# TASK DESCRIPTION
Only the lines below starting at the one that contains "17. acetyl-CoA:phosphate acetyltransferase" and ending at the one that contains "(MNXR9048_i), EC 2.5.1.77" are to be reproduced, exactly and with both ends kept.

··········

Methane metabolism in Salinispora arenicola (strain CNS-205)
Subsystem of Path2Models BMID000000140763, a genome-scale metabolic model of Salinispora arenicola (strain CNS-205). It holds 30 reactions and 68 genes.
The model assigns no subsystems; reactions are grouped by the KEGG pathway of their KEGG reaction. Arrows are two-way because the pipeline did not curate directions.

1. D-fructose-1,6-bisphosphate D-glyceraldehyde-3-phosphate-lyase (glycerone-phosphate-forming) (MNXR2184_i), EC 4.1.2.13
   D-fructofuranose 1,6-bisphosphate(4-) <-> D-glyceraldehyde 3-phosphate + glycerone phosphate  (intracellular)
   Genes: Sare_0135 or MetaCyc_GH66_139_MONOMER

2. ATP:D-fructose-6-phosphate 1-phosphotransferase (MNXR39694_i), EC 2.7.1.11
   H(+) + D-fructofuranose 1,6-bisphosphate(4-) + ADP <-> ATP + beta-D-fructofuranose 6-phosphate(2-)  (intracellular)
   Genes: Sare_3497 or Sare_0820 or MetaCyc_GH66_3534_MONOMER

3. D-Fructose-1,6-bisphosphate 1-phosphohydrolase (MNXR39683_i), EC 3.1.3.11
   H2O + D-fructofuranose 1,6-bisphosphate(4-) <-> beta-D-fructofuranose 6-phosphate(2-) + phosphate  (intracellular)
   Genes: Sare_0820 or Sare_3497 or MetaCyc_GH66_833_MONOMER

4. (S)-malate:NAD+ oxidoreductase (MNXR3464_i), EC 1.1.1.299, 1.1.1.37, 1.1.1.38
   H(+) + NADH(2-) + oxaloacetate <-> NAD(+) + (S)-malate  (intracellular)
   Genes: Sare_4174 or MetaCyc_GH66_804_MONOMER or MetaCyc_GH66_4277_MONOMER

5. 3-Phospho-D-glycerate:NAD+ 2-oxidoreductase (MNXR4184_i), EC 1.1.1.95
   H(+) + NADH(2-) + 3-phospho-hydroxypyruvate <-> 3-phospho-D-glycerate + NAD(+)  (intracellular)
   Genes: Sare_0567 or Sare_1126 or MetaCyc_GH66_1146_MONOMER

6. 2-Phospho-D-glycerate 2,3-phosphomutase (MNXR4195_i), EC 5.4.2.1, 5.4.2.4
   3-phospho-D-glycerate <-> 2-phospho-D-glycerate  (intracellular)
   Genes: Sare_0402 or Sare_2379 or Sare_3595 or Sare_3852 or Sare_4549 or MetaCyc_GH66_2351_MONOMER or MetaCyc_GH66_2411_MONOMER or MetaCyc_GH66_3633_MONOMER or MetaCyc_GH66_3893_MONOMER or MetaCyc_GH66_4573_MONOMER or MetaCyc_GH66_4605_MONOMER or MetaCyc_GH66_411_MONOMER

7. 2-phospho-D-glycerate hydro-lyase (phosphoenolpyruvate-forming) (MNXR1898_i), EC 4.2.1.11
   H2O + phosphoenolpyruvate <-> 2-phospho-D-glycerate  (intracellular)
   Genes: Sare_0833 or MetaCyc_GH66_846_MONOMER

8. S-(hydroxymethyl)glutathione dehydrogenase (MNXR2062_i), EC 1.-.-.-, 1.1.1.284
   H(+) + NADH(2-) + S-formylglutathionate(1-) <-> S-(hydroxymethyl)glutathione(1-) + NAD(+)  (intracellular)
   Genes: Sare_2799

9. S-(hydroxymethyl)glutathione synthase (MNXR2064_i), EC 4.4.1.22
   formaldehyde + glutathione <-> S-(hydroxymethyl)glutathione(1-)  (intracellular)

10. Methane,NADH:oxygen oxidoreductase (hydroxylating) (MNXR6057_i), EC 1.14.13.25
   H(+) + NADH(2-) + dioxygen + methane <-> methanol + H2O + NAD(+)  (intracellular)
   Genes: Sare_4622

11. methanol:NAD+ oxidoreductase (MNXR640_i), EC 1.1.1.244
   H(+) + NADH(2-) + formaldehyde <-> methanol + NAD(+)  (intracellular)
   Genes: Sare_2160 or Sare_2202

12. Methanol:oxygen oxidereductase (MNXR10335_i), EC 1.1.3.13
   hydrogen peroxide + formaldehyde <-> methanol + dioxygen  (intracellular)
   Genes: Sare_2160 or Sare_2202

13. methanol:ferricytochrome-c oxidoreductase (MNXR14745_i), EC 1.1.2.7
   2 H(+) + 2 ferrocytochrome c + formaldehyde <-> methanol + 2 ferricytochrome c  (intracellular)
   Genes: Sare_2160 or Sare_2202

14. 3-Phosphoserine:2-oxoglutarate aminotransferase (MNXR32268_i), EC 2.6.1.52
   2-oxoglutarate + O-phospho-L-serine <-> 3-phospho-hydroxypyruvate + L-glutamate  (intracellular)
   Genes: Sare_0510 or MetaCyc_GH66_520_MONOMER

15. L-glutamate:coenzyme F420-0 ligase (GDP-forming) (MNXR55556_i), EC 6.3.2.31
   H(+) + F420-0(2-) + GTP + L-glutamate <-> H(+) + coenzyme F420-1(3-) + GDP(2-) + phosphate  (intracellular)
   Genes: Sare_0885 or Sare_2468

16. L-glutamate:coenzyme F420-1 ligase (GDP-forming) (MNXR55557_i), EC 6.3.2.34
   H(+) + coenzyme F420-1(3-) + GTP + L-glutamate <-> H(+) + GDP(2-) + coenzyme gamma-F420-2(4-) + phosphate  (intracellular)
   Genes: Sare_0885 or Sare_2468

17. acetyl-CoA:phosphate acetyltransferase (MNXR4502_i), EC 2.3.1.8
   CoA + acetyl phosphate(2-) <-> acetyl-CoA(4-) + phosphate  (intracellular)
   Genes: Sare_4072 or MetaCyc_GH66_2901_MONOMER or MetaCyc_GH66_4120_MONOMER

18. Acetate:CoA ligase (AMP-forming) (MNXR453_i), EC 6.2.1.1
   diphosphate(3-) + AMP + acetyl-CoA(4-) <-> CoA + acetate + ATP  (intracellular)
   Genes: Sare_4434 or MetaCyc_GH66_4488_MONOMER

19. ATP:acetate phosphotransferase (MNXR390_i), EC 2.7.2.1, 2.7.2.15
   acetyl phosphate(2-) + ADP <-> acetate + ATP  (intracellular)
   Genes: Sare_4073 or MetaCyc_GH66_4121_MONOMER

20. pyruvate:ferredoxin 2-oxidoreductase (CoA-acetylating) (MNXR56605_i), EC 1.2.7.-, 1.2.7.1
   H(+) + CO(2) + reduced ferredoxin + acetyl-CoA(4-) <-> CoA + oxidized ferredoxin + pyruvate  (intracellular)
   Genes: Sare_0107 or Sare_0108 or Sare_0109 or Sare_0782 or Sare_1114 or Sare_2238 or Sare_2239 or Sare_2240 or Sare_2669 or Sare_2670 or Sare_3551 or Sare_3613

21. ATP:pyruvate,water phosphotransferase (MNXR4414_i), EC 2.7.9.2
   H2O + pyruvate + ATP <-> 2 H(+) + AMP + phosphoenolpyruvate + phosphate  (intracellular)
   Genes: Sare_3009 or Sare_4547 or Sare_3385 or MetaCyc_GH66_3044_MONOMER

22. phosphate:oxaloacetate carboxy-lyase (adding phosphate;phosphoenolpyruvate-forming) (MNXR4381_i), EC 4.1.1.31
   H(+) + oxaloacetate + phosphate <-> CO(2) + H2O + phosphoenolpyruvate  (intracellular)
   Genes: Sare_0828 or Sare_0807

23. (R)-2-phospho-3-sulfolactate phosphohydrolase (MNXR4481_i), EC 3.1.3.71
   (2R)-2-O-phosphonato-3-sulfonatolactate(4-) + H2O <-> (R)-3-sulfolactate + phosphate  (intracellular)
   Genes: Sare_0160

24. (2S)-lactyl-2-diphospho-5'-guanosine:7,8-didemethyl-8-hydroxy-5-deazariboflavin lactylphosphotransferase (MNXR3262_i), EC 2.7.8.28
   H(+) + GMP(3-) + F420-0(2-) <-> 7,8-didemethyl-8-hydroxy-5-deazariboflavin + L-lactyl-2-diphospho-5'-guanosine  (intracellular)
   Genes: Sare_0886 or MetaCyc_GH66_900_MONOMER

25. 4-hydroxyphenylpyruvate:5-amino-6-(D-ribitylamino)uracil 4-hydroxybenzyltransferase (MNXR9048_i), EC 2.5.1.77
   3 H(+) + NH4(+) + 7,8-didemethyl-8-hydroxy-5-deazariboflavin + oxalate(2-) + 2 5'-deoxyadenosine + 2 L-methionine zwitterion <-> H(+) + 3-(4-hydroxyphenyl)pyruvate + 2 S-adenosyl-L-methionine + H2O + 5-amino-6-(D-ribitylamino)uracil  (intracellular)
   Genes: MetaCyc_GH66_902_MONOMER

26. GTP:2-phospho-L-lactate guanylyltransferase (MNXR3325_i), EC 2.7.7.68
   H(+) + (2S)-2-phospholactate + GTP <-> diphosphate(3-) + L-lactyl-2-diphospho-5'-guanosine  (intracellular)
   Genes: Sare_1155 or MetaCyc_GH66_1178_MONOMER

27. O-phospho-L-serine phosphohydrolase (MNXR4486_i), EC 3.1.3.2, 3.1.3.26, 3.1.3.3, 3.1.3.8
   H2O + O-phospho-L-serine <-> L-serine + phosphate  (intracellular)

28. 5,10-Methylenetetrahydrofolate:glycine hydroxymethyltransferase (MNXR2619_i), EC 2.1.2.1
   (6R)-5,10-methylenetetrahydrofolate + H2O + glycine <-> L-serine + (6S)-5,6,7,8-tetrahydrofolate  (intracellular)
   Genes: Sare_2234 or Sare_3548 or MetaCyc_GH66_2266_MONOMER

29. 5,10-methylenetetrahydromethanopterin:glycine hydroxymethyltransferase (MNXR18595_i), EC 2.1.2.-, 2.1.2.1
   H2O + glycine + 5,10-methylenetetrahydromethanopterin(3-) <-> L-serine + 5,6,7,8-tetrahydromethanopterin(3-)  (intracellular)
   Genes: Sare_2234

30. L-Serine:glyoxylate aminotransferase (MNXR5465_i), EC 2.6.1.45
   L-serine + glyoxylate <-> glycine + 3-hydroxypyruvate  (intracellular)
   Genes: Sare_2234

Genes: Sare_0135, MetaCyc_GH66_139_MONOMER, Sare_0833, MetaCyc_GH66_846_MONOMER, Sare_0402, Sare_2379, Sare_3595, Sare_3852, Sare_4549, MetaCyc_GH66_2351_MONOMER, MetaCyc_GH66_2411_MONOMER, MetaCyc_GH66_3633_MONOMER, MetaCyc_GH66_3893_MONOMER, MetaCyc_GH66_4573_MONOMER, MetaCyc_GH66_4605_MONOMER, MetaCyc_GH66_411_MONOMER, Sare_3497, Sare_0820, MetaCyc_GH66_3534_MONOMER, MetaCyc_GH66_833_MONOMER, Sare_4434, MetaCyc_GH66_4488_MONOMER, Sare_4174, MetaCyc_GH66_804_MONOMER, MetaCyc_GH66_4277_MONOMER, Sare_0567, Sare_1126, MetaCyc_GH66_1146_MONOMER, Sare_0510, MetaCyc_GH66_520_MONOMER, Sare_2234, Sare_3548, MetaCyc_GH66_2266_MONOMER, Sare_4072, MetaCyc_GH66_2901_MONOMER, MetaCyc_GH66_4120_MONOMER, Sare_4073, MetaCyc_GH66_4121_MONOMER, Sare_0828, Sare_0807, Sare_3009, Sare_4547, Sare_3385, MetaCyc_GH66_3044_MONOMER, Sare_2799, Sare_4622, Sare_0160, Sare_0886, MetaCyc_GH66_900_MONOMER, Sare_1155, MetaCyc_GH66_1178_MONOMER, Sare_0885, Sare_2468, Sare_2160, Sare_2202, Sare_0107, Sare_0108, Sare_0109, Sare_0782, Sare_1114, Sare_2238, Sare_2239, Sare_2240, Sare_2669, Sare_2670, Sare_3551, Sare_3613, MetaCyc_GH66_902_MONOMER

··········

# RESULT OF THIS EXERCISE
17. acetyl-CoA:phosphate acetyltransferase (MNXR4502_i), EC 2.3.1.8
   CoA + acetyl phosphate(2-) <-> acetyl-CoA(4-) + phosphate  (intracellular)
   Genes: Sare_4072 or MetaCyc_GH66_2901_MONOMER or MetaCyc_GH66_4120_MONOMER

18. Acetate:CoA ligase (AMP-forming) (MNXR453_i), EC 6.2.1.1
   diphosphate(3-) + AMP + acetyl-CoA(4-) <-> CoA + acetate + ATP  (intracellular)
   Genes: Sare_4434 or MetaCyc_GH66_4488_MONOMER

19. ATP:acetate phosphotransferase (MNXR390_i), EC 2.7.2.1, 2.7.2.15
   acetyl phosphate(2-) + ADP <-> acetate + ATP  (intracellular)
   Genes: Sare_4073 or MetaCyc_GH66_4121_MONOMER

20. pyruvate:ferredoxin 2-oxidoreductase (CoA-acetylating) (MNXR56605_i), EC 1.2.7.-, 1.2.7.1
   H(+) + CO(2) + reduced ferredoxin + acetyl-CoA(4-) <-> CoA + oxidized ferredoxin + pyruvate  (intracellular)
   Genes: Sare_0107 or Sare_0108 or Sare_0109 or Sare_0782 or Sare_1114 or Sare_2238 or Sare_2239 or Sare_2240 or Sare_2669 or Sare_2670 or Sare_3551 or Sare_3613

21. ATP:pyruvate,water phosphotransferase (MNXR4414_i), EC 2.7.9.2
   H2O + pyruvate + ATP <-> 2 H(+) + AMP + phosphoenolpyruvate + phosphate  (intracellular)
   Genes: Sare_3009 or Sare_4547 or Sare_3385 or MetaCyc_GH66_3044_MONOMER

22. phosphate:oxaloacetate carboxy-lyase (adding phosphate;phosphoenolpyruvate-forming) (MNXR4381_i), EC 4.1.1.31
   H(+) + oxaloacetate + phosphate <-> CO(2) + H2O + phosphoenolpyruvate  (intracellular)
   Genes: Sare_0828 or Sare_0807

23. (R)-2-phospho-3-sulfolactate phosphohydrolase (MNXR4481_i), EC 3.1.3.71
   (2R)-2-O-phosphonato-3-sulfonatolactate(4-) + H2O <-> (R)-3-sulfolactate + phosphate  (intracellular)
   Genes: Sare_0160

24. (2S)-lactyl-2-diphospho-5'-guanosine:7,8-didemethyl-8-hydroxy-5-deazariboflavin lactylphosphotransferase (MNXR3262_i), EC 2.7.8.28
   H(+) + GMP(3-) + F420-0(2-) <-> 7,8-didemethyl-8-hydroxy-5-deazariboflavin + L-lactyl-2-diphospho-5'-guanosine  (intracellular)
   Genes: Sare_0886 or MetaCyc_GH66_900_MONOMER

25. 4-hydroxyphenylpyruvate:5-amino-6-(D-ribitylamino)uracil 4-hydroxybenzyltransferase (MNXR9048_i), EC 2.5.1.77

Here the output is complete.